Giuseppe Ricciotti (1890 in Rome – 1964) was an Italian canon regular, Biblical scholar and archeologist. He is famous mainly for his book The Life of Christ edited in 1941 and reedited and reprinted several times.

==Life==
Ricciotti was born in Rome on 27 February 1890. In 1905 he entered the novitiate of the Roman Catholic religious order of the Canons Regular of the Lateran, taking religious vows the following year. After his seminary studies and completing mandatory military service, he was ordained as a priest in 1913. After ordination, Ricciotti continued his studies at the University of Rome, where he took courses in both philosophy and theology. At the same time he did coursework at the Pontifical Biblical Institute.

During World War I he was required to interrupt his studies and to perform military service, during which time he served as a military chaplain, volunteering for service at the front lines, and was afterwards awarded a Silver Medal of Military Valor for his service in the trenches, where he was seriously wounded. Because of this experience, he came to oppose any kind of war.

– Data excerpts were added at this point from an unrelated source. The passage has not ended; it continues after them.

models
Homo sapiens, Harmonizome dataset GeneRIF Biological Term Annotations

Set type: biological term
Association: gene-biological term associations from literature-supported statements describing functions of genes
Measurement: association by literature curation

Genes (554):
ABCB1, ABCB5, ABCC1, ABCC3, ABCG2, ACE, ACKR2, ACSS2, ADAM33, ADAMTS13, ADIPOQ, ADM, ADRA2C, ADRB1, ADRB2, AFF1, AGER, AGO2, AGT, AIPL1, ALOX5, ALPG, ALPI, ALPL, ALPP,
AMPH, ANGPT2, ANK1, ANO1, APC, APOA1, APOA4, APOBEC3G, APOC3, APOE, APP, AR, ARHGDIA, ARHGDIB, ATP1A1, ATP2B2, ATP7A, ATXN7, AURKA, AXL, BACE1, BAX, BCHE, BCL2, BCL2L1,
BDNF, BEST1, BEST2, BIN1, BIRC5, BMAL1, BMP15, BMP2, BRAF, BRCA1, BRCA2, BST2, C3, CALB2, CALCA, CANX, CASP14, CASP3, CASP8, CBFB, CBL, CBS, CCL2, CCL3, CCN4,
CCND1, CD14, CD47, CD59, CDH1, CDK1, CEBPA, CEBPB, CFH, CFTR, CHRNA4, CHRNA7, CHRNB2, CMPK1, CNR2, CNTRL, COMT, CPA2, CREB1, CRH, CRP, CSF2, CTNNB1, CTSD, CTSK,
CX3CR1, CXCL12, CXCR4, CYBA, CYGB, CYP1A1, CYP1B1, CYP2D6, CYP3A4, CYP8B1, DCLRE1C, DDX17, DDX5, DIS3L2, DISC1, DKK1, DNM2, DRD2, DRD4, DYRK1A, DYSF, EDEM1, EDN1, EEF1A1, EEF1A2,
EGFR, EIF4G2, ELAVL1, ELP1, ENPP1, ENPP2, EPAS1, EPHA2, EPO, EPOR, ERBB2, ERBB3, ERBB4, ERCC1, ERCC2, ERLIN2, ESR1, EYA2, EZH2, F2RL1, F3, F8, F9, FADS1, FAS,
FCGR2A, FCGR3B, FCRL3, FDFT1, FEN1, FGA, FGFR1, FLG, FLNA, FMO3, FMR1, FNTB, FOXA1, FOXA2, FOXL2, FOXO1, GABRA1, GABRA2, GABRA3, GABRA5, GABRB2, GABRG2, GAL, GAST, GC,
GCGR, GFAP, GFI1, GFI1B, GH1, GLRA1, GNMT, GP1BA, GP6, GRHL1, GRINA, GRM2, GRM3, GRN, HAND2, HDAC2, HDAC3, HDAC9, HGF, HLA-B, HLA-C, HLA-DQA2, HLA-DRB1, HMGB1, HMOX1,
HNRNPA1, HOXA@, HPGD, HPSE, HRH3, HSD17B4, HSP90B1, HSPA1A, HSPA8, HTR3A, HTR3B, HTRA1, HTT, HUS1, IAPP, IDE, IDH1, IDH2, IFNG, IFNGR1, IFNGR2, IFNL3, IFRD1, IGF1, IGF1R,
IGF2R, IGFBP3, IGL, IGLC2, IKBKB, IL10, IL12A, IL17A, IL17F, IL1B, IL2, IL20, IL22, IL23A, IL37, IL4, IL4R, IL5RA, IL6, INS, INSIG1, INSR, IRAK1, IRAK3, IRF1,
IRF4, IRS2, ITGA2, ITGA6, ITGAV, ITGB1, ITGB2, JAK2, JUP, KCNH2, KCNK2, KCNQ1, KIF11, KISS1, KLF6, KLK2, KLK3, KLLN, KLRK1, KMT2A, KRAS, LCN2, LCT, LEP, LIF,
LIN28B, LMNA, LRRK2, LTF, MALT1, MAOA, MAOB, MAP2K4, MAP2K6, MAP3K5, MAPT, MAVS, MDM2, MECP2, MEN1, MET, MGMT, MIF, MIR106A, MIR122, MIR146A, MIR17, MIR17HG, MIR196B, MIR20A,
MIR483, MIR511, MLH1, MLXIPL, MME, MMP12, MMP14, MMP3, MPL, MPO, MRC1, MRE11, MRTFA, MTHFR, MTOR, MTR, MTRNR2L1, MTRNR2L10, MTRNR2L2, MTRNR2L3, MTRNR2L4, MTRNR2L5, MTRNR2L6, MTRNR2L7, MTRNR2L8,
MTRNR2L9, MUC1, MYC, MYT1, NANOG, NAT1, NAT2, NBN, NCOA4, NCOR1, NDUFV3, NELL1, NFE2L2, NFKB1, NFKBIA, NHERF1, NLGN4X, NLRP3, NOD1, NOD2, NOS3, NOTCH1, NOTCH3, NOX1, NOX3,
NR1H3, NR1I2, NR3C2, NRG1, NRXN1, NSA2, NTRK1, NTRK2, OGG1, P2RX3, P2RX7, PABPN1, PAK1, PARP1, PCNA, PCNT, PDGFB, PDGFRA, PDGFRB, PDX1, PGR, PHOSPHO1, PHOSPHO2, PI4KA, PICALM,
PIK3CA, PIK3CB, PIK3CD, PIK3CG, PIN1, PKD2, PLA2G10, PLA2G2A, PLCG1, PLIN1, PLIN2, PLTP, POLL, PON1, PON2, POSTN, PPARG, PPHLN1, PRDM1, PRKAR1A, PRKCD, PRKN, PRMT1, PRMT5, PRNP,
PROC, PROM1, PRSS3, PSAP, PSEN1, PSEN2, PTGDS, PTGS2, PTK6, QSOX1, QTRT1, RAC1, RAD1, RAD50, RAD9A, RAF1, RALGDS, RAMP3, RBBP8, RBP2, RBP4, RECK, RET, RETNLB, RGS5,
RHCE, RHD, RHEB, RHO, RIT1, RNASE3, RNASE7, RNH1, RNLS, RPGR, RPL23, RPS15, RPS6KB1, RSPO1, RTN3, RUNX1, RUNX1T1, RUVBL2, S100A4, S100B, SAG, SCD, SCN11A, SCN1B, SELENBP1,
SELP, SEMA3A, SERPINF1, SHC1, SIGIRR, SIM2, SIRT2, SKI, SLAMF1, SLC10A2, SLC12A2, SLC22A4, SLC27A4, SLC2A1, SLC2A12, SLC34A1, SLC4A1, SLC6A11, SLC6A13, SLC6A15, SLC6A3, SLC6A4, SLC9A1, SLCO1B1, SLCO1B3,
SLCO2B1, SMAD1, SMAD2, SMAD3, SMAD5, SMAD7, SMAD9, SNCA, SNCAIP, SNRNP200, SOCS1, SOD1, SPARC, SPARCL1, SPAST, SPTAN1, SRC, SRSF1, SST, STAR, STARD3, STAT3, STAT4, STAT5A, STC1,
STK11, STMN1, SULT1A1, SULT1A3, SULT1E1, TAC1, TARDBP, TAS2R38, TBXA2R, TCF7L2, TEAD1, TEKT2, TGFB1, TGM2, TH, TIMP2, TK1, TLR4, TLR5, TLR9, TNF, TNFRSF11B, TNFSF11, TNFSF13B, TNFSF14,
TNNT2, TOP2A, TOR1A, TP53, TPMT, TRPA1, TRPC1, TSC2, TTR, TXN, UCP2, UGT1A9, UNG, UTS2, VCAN, VDR, VEGFA, VHL, VPS41, VWF, WIF1, WNT4, WNT5A, WT1, XRCC1,
XRCC3, XRCC4, YBX1, ZNF746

After the war, Ricciotti resumed his studies and graduated in 1919 with a degree in Biblical Studies. From 1924 onwards, he taught Hebrew literature at the University of Rome. He also taught similar courses briefly at the University of Genoa and at the University of Bari, where he taught from 1935 to 1960. In addition to this, Ricciotti set up and directed a small seminary in Liguria.

In 1935 he was appointed Procurator General of his religious congregation. During World War II, due to his office he was able to give refuge to many refugees at the congregation's motherhouse at the Basilica of St. Peter in Chains. During this period, he also served as a consultant to the Vatican Congregation for the Clergy. He held this position for his congregation until 1946, when he was named as the Abbot of Gubbio.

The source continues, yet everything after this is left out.